Saturday, 3 October 2015

CALM & SERENE ....?

 
I'd love to claim to be calm and serene, but those of you who've journeyed with me for some time will know that it just isn't true!  I get passionate, enthusiastic, angry and noisy about all kinds of stuff and I can't seem to be any other way. I DO however work hard at the "think before you speak" thing, but with varying degrees of success .....

This page began just laying down paint in shades of two colours I really like together.  I just use basic craft acrylics because I figure I'm going to throw a lot of other stuff on top, so the only thing I always do is gesso first.  It gives a really great surface on which paint can slide and flow - without it would just soak into the paper.
I was just floating around with no very clear idea of where I was going with this (which is nice and relaxing), so I got out the Posca paint pens and began doodling here and there.  The word "art" at the bottom was cut out from a colour copy of a previous journal page - I do like to re-use things sometimes, though I generally try to change it up a little in the process.
Another Posca marker but the black one this time - its the blackest pen I know, nothing else comes close, and I love how a sinuous black line can link elements together that started out being unconnected.
I found a little Mona Lisa in my stash of collage bits, which led to my adding another one and thinking about her famously serene face, and that's when I began to write on the page.  Very often this is how journalling works for me - its an organic process and one step leads to another, without my necessarily being able to say how I arrived at the end result.
And you know me, I can never normally leave a page alone until I've doodled all over the place - sometimes afterwards I regret not allowing it to remain simple and uncluttered, but its just not how I seem to work.
Very often the pages I do which are very simple and unadorned reflect my saddest mood, when I can't find the necessary energy to doodle and decorate.  At least when I do you'll know that I was really enjoying going for masses of details, and not stuck in an empty place I couldn't escape from.

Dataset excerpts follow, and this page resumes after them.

Set: BRD-A22713669_BVT 948_A375_24.0_h_10.0_um
Species: Homo sapiens
Database: Harmonizome dataset LINCS L1000 CMAP Signatures of Differentially Expressed Genes for Small Molecules
Set type: small molecule perturbation
Association: gene-small molecule associations by differential expression of gene following small molecule perturbation
Measurement: gene expression by L1000 assay

Increased expression (155):
DEPP1, VTCN1, SCN3A, MYB, RAPGEF4, CA12, MYBPC1, JUNB, NOX4, VAV3, FGL2, TGFBR2, TNFRSF11B, PLK2, ZFP36, MEF2C, ADM, RGS16, IER5, ARMCX1, EMCN, DOK5, PTGER4, CD24, STC1,
SOD2, GADD45A, SFRP4, H2BC8, BTG1, DUSP1, ADGRF5, NR4A3, BHLHE40, GNAS, DDAH1, LDB3, SCGB2A2, GEM, JUN, CD93, DUSP5, NFIL3, JAG1, SPRY1, KCTD12, CCN1, GIMAP6, CXCL11, GATA6,
BBOX1, TRD, THBS1, BMP2, IGFBP5, PPP1R15A, RGS2, VEGFA, ADGRL4, RCBTB2, HMOX1, ACKR3, SULF1, MYC, DUSP2, RUBCNL, TPD52, CXCR4, MS4A3, FBXO11, ERBB4, RGCC, SERPINA1, LRRC32, OLFM4,
MMP1, MMP7, 1060P11.3, CLDN7, NEB, SCGB1D2, MEIS2, PYCARD, RAPGEF5, CASP1, SCGB2A1, CHI3L1, LDB2, HDAC9, CRABP2, ATF3, SERPINB2, HSPA6, TFF3, KCNJ2, H1-2, ASS1, INSM1, EGR1, FOS,
HLA-DQB1, CADM1, CCN2, CPQ, THSD7A, PTN, VLDLR, ST6GALNAC5, NFASC, CA2, TRDV3, HILPDA, FRZB, LOC100505650, RCAN2, SLC2A3, PTPRO, IRAG2, GJA1, DEPTOR, GABRP, ESR1, KLF4, EIF4A1, CX3CR1,
EPAS1, HBEGF, ANGPT2, LGMN, FRY, ARHGAP29, ADRB2, LPAR6, PLXNA2, PDLIM5, CLDN3, HLA-DQA1, SWAP70, TTN, PTP4A3, NRG1, F11R, FGFR2, LYN, DDIT3, STC2, GADD45B, TRA2A, TEK, CRABP1,
TOX, MYBPC2, S100A8, PRUNE2, IL33

Decreased expression (146):
- KIF18B (kinesin family member 18B)
- LEF1 (lymphoid enhancer binding factor 1)
- CBX6 (chromobox 6)
- AKT1 (AKT serine/threonine kinase 1)
- BMI1 (BMI1 proto-oncogene, polycomb ring finger)
- GSTP1 (glutathione S-transferase pi 1)
- PCOLCE (procollagen C-endopeptidase enhancer)
- ADD3 (adducin 3)
- RPA3 (replication protein A3)
- GNA11 (G protein subunit alpha 11)
- UNC119B (unc-119 lipid binding chaperone B)
- MPRIP (myosin phosphatase Rho interacting protein)
- SCRG1 (stimulator of chondrogenesis 1)
- TM9SF2 (transmembrane 9 superfamily member 2)
- NOTCH2 (notch receptor 2)
- POLE2 (DNA polymerase epsilon 2, accessory subunit)
- PRKCA (protein kinase C alpha)
- IFT25 (intraflagellar transport 25)
- TRAM1 (translocation associated membrane protein 1)
- RER1 (retention in endoplasmic reticulum sorting receptor 1)
- SEPTIN11 (septin 11)
- CNP (2',3'-cyclic nucleotide 3' phosphodiesterase)
- HIGD1A (HIG1 hypoxia inducible domain family member 1A)
- GTSE1 (G2 and S-phase expressed 1)
- MAGEA3 (MAGE family member A3)
- GLT8D1 (glycosyltransferase 8 domain containing 1)
- CST3 (cystatin C)
- COASY (Coenzyme A synthase)
- LAMC1 (laminin subunit gamma 1)
- ETFB (electron transfer flavoprotein subunit beta)
- DKK1 (dickkopf Wnt signaling pathway inhibitor 1)
- REEP5 (receptor accessory protein 5)
- CRLF3 (cytokine receptor like factor 3)
- CDC123 (cell division cycle 123)
- DCXR (dicarbonyl and L-xylulose reductase)
- ACACA (acetyl-CoA carboxylase alpha)
- PPP1CA (protein phosphatase 1 catalytic subunit alpha)
- BASP1 (brain abundant membrane attached signal protein 1)
- ZCCHC24 (zinc finger CCHC-type containing 24)
- DAG1 (dystroglycan 1)
- KIF2C (kinesin family member 2C)
- SNX10 (sorting nexin 10)
- ITGB1BP1 (integrin subunit beta 1 binding protein 1)
- TSPAN8 (tetraspanin 8)
- CCNF (cyclin F)
- ACTN1 (actinin alpha 1)
- KRT10 (keratin 10)
- LAGE3 (L antigen family member 3)
- TRAPPC3 (trafficking protein particle complex subunit 3)
- CETN3 (centrin 3)
- TOP2B (DNA topoisomerase II beta)
- MXRA7 (matrix remodeling associated 7)
- SLC26A2 (solute carrier family 26 member 2)
- UBR7 (ubiquitin protein ligase E3 component n-recognin 7)
- BRCA1 (BRCA1 DNA repair associated)
- RETREG3 (reticulophagy regulator family member 3)
- HOXC6 (homeobox C6)
- LTBP3 (latent transforming growth factor beta binding protein 3)
- USP1 (ubiquitin specific peptidase 1)
- BST2 (bone marrow stromal cell antigen 2)
- PSCA (prostate stem cell antigen)
- SPARC (secreted protein acidic and cysteine rich)
- GOLT1B (golgi transport 1B)
- SEC23A (SEC23 homolog A, COPII component)
- PTGDS (prostaglandin D2 synthase)
- UAP1 (UDP-N-acetylglucosamine pyrophosphorylase 1)
- GALNT2 (polypeptide N-acetylgalactosaminyltransferase 2)
- LYPLA1 (lysophospholipase 1)
- ATP6AP1 (ATPase H+ transporting accessory protein 1)
- FABP4 (fatty acid binding protein 4)
- HLTF (helicase like transcription factor)
- ANPEP (alanyl aminopeptidase, membrane)
- HTATIP2 (HIV-1 Tat interactive protein 2)
- SORBS3 (sorbin and SH3 domain containing 3)
- TFAP2B (transcription factor AP-2 beta)
- AKAP7 (A-kinase anchoring protein 7)
- TRAPPC4 (trafficking protein particle complex subunit 4)
- NME4 (NME/NM23 nucleoside diphosphate kinase 4)
- HLA-DPB1 (major histocompatibility complex, class II, DP beta 1)
- SLC37A4 (solute carrier family 37 member 4)
- PPARG (peroxisome proliferator activated receptor gamma)
- LGALS3BP (galectin 3 binding protein)
- TRIM14 (tripartite motif containing 14)
- CD99 (CD99 molecule (Xg blood group))
- ST3GAL5 (ST3 beta-galactoside alpha-2,3-sialyltransferase 5)
- LPL (lipoprotein lipase)
- PBK (PDZ binding kinase)
- SPCS1 (signal peptidase complex subunit 1)
- MAGEA6 (MAGE family member A6)
- GLB1 (galactosidase beta 1)
- XPNPEP1 (X-prolyl aminopeptidase 1)
- CD59 (CD59 molecule (CD59 blood group))
- ATP6V0E2 (ATPase H+ transporting V0 subunit e2)
- CENPA (centromere protein A)
- PLK1 (polo like kinase 1)
- KRT7 (keratin 7)
- PCBP4 (poly(rC) binding protein 4)
- UBE2E1 (ubiquitin conjugating enzyme E2 E1)
- ECI2 (enoyl-CoA delta isomerase 2)
- WDR82 (WD repeat domain 82)
- TACC3 (transforming acidic coiled-coil containing protein 3)
- SACS (sacsin molecular chaperone)
- RHOA (ras homolog family member A)
- UBL4A (ubiquitin like 4A)
- FXYD5 (FXYD domain containing ion transport regulator 5)
- CLCN3 (Cl-/H+ antiporter 3)
- CD58 (CD58 molecule)
- ACOT9 (acyl-CoA thioesterase 9)
- KIF14 (kinesin family member 14)
- ATF1 (activating transcription factor 1)
- ANXA7 (annexin A7)
- EMP3 (epithelial membrane protein 3 (MAM blood group))
- KDELR2 (KDEL endoplasmic reticulum protein retention receptor 2)
- PON2 (paraoxonase 2)
- ERBB3 (erb-b2 receptor tyrosine kinase 3)
- SCP2 (sterol carrier protein 2)
- QKI (QKI, KH domain containing RNA binding)
- TBC1D16 (TBC1 domain family member 16)
- RCN2 (reticulocalbin 2)
- SUV39H1 (SUV39H1 histone lysine methyltransferase)
- CEMIP2 (cell migration inducing hyaluronidase 2)
- FKBP10 (FKBP prolyl isomerase 10)
- EPB41L2 (erythrocyte membrane protein band 4.1 like 2)
- CDH2 (cadherin 2)
- CCNA2 (cyclin A2)
- YME1L1 (YME1 like 1 ATPase)
- CLTB (clathrin light chain B)
- KIF20A (kinesin family member 20A)
- TUBG1 (tubulin gamma 1)
- IFITM2 (interferon induced transmembrane protein 2)
- TCN1 (transcobalamin 1)
- LBR (lamin B receptor)
- CDCA4 (cell division cycle associated 4)
- CBX3 (chromobox 3)
- AURKA (aurora kinase A)
- MAGED1 (MAGE family member D1)
- TSPAN3 (tetraspanin 3)
- PRDX1 (peroxiredoxin 1)
- USP7 (ubiquitin specific peptidase 7)
- TNC (tenascin C)
- NUP62 (nucleoporin 62)
- CDK2AP1 (cyclin dependent kinase 2 associated protein 1)
- CENPF (centromere protein F)
- TGFBI (transforming growth factor beta induced)
- MAGEA12 (MAGE family member A12)
- MAN2B1 (mannosidase alpha class 2B member 1)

Himself goes back to the Big Doctor this coming week, when we will find out whether the next step for him is major surgery, or "just" chemotherapy.  Oh yes, and we're trying to get organised to move house in a month's time.  No pressure then - I guess its not surprising I'm not feeling particularly calm or serene!!

1 comment:

alexa said...

Sending warm thoughts to you both in the light of the coming week ... and if you'd been serene at this point, I might have wondered if you were really so - or in denial! The greatest changes seem to be jump-started by those who feel passionate and angry, born of a sense of injustice (a man who tipped over a few money-changers' tables in a temple comes to mind!), so perhaps serene persuasion is over-rated :).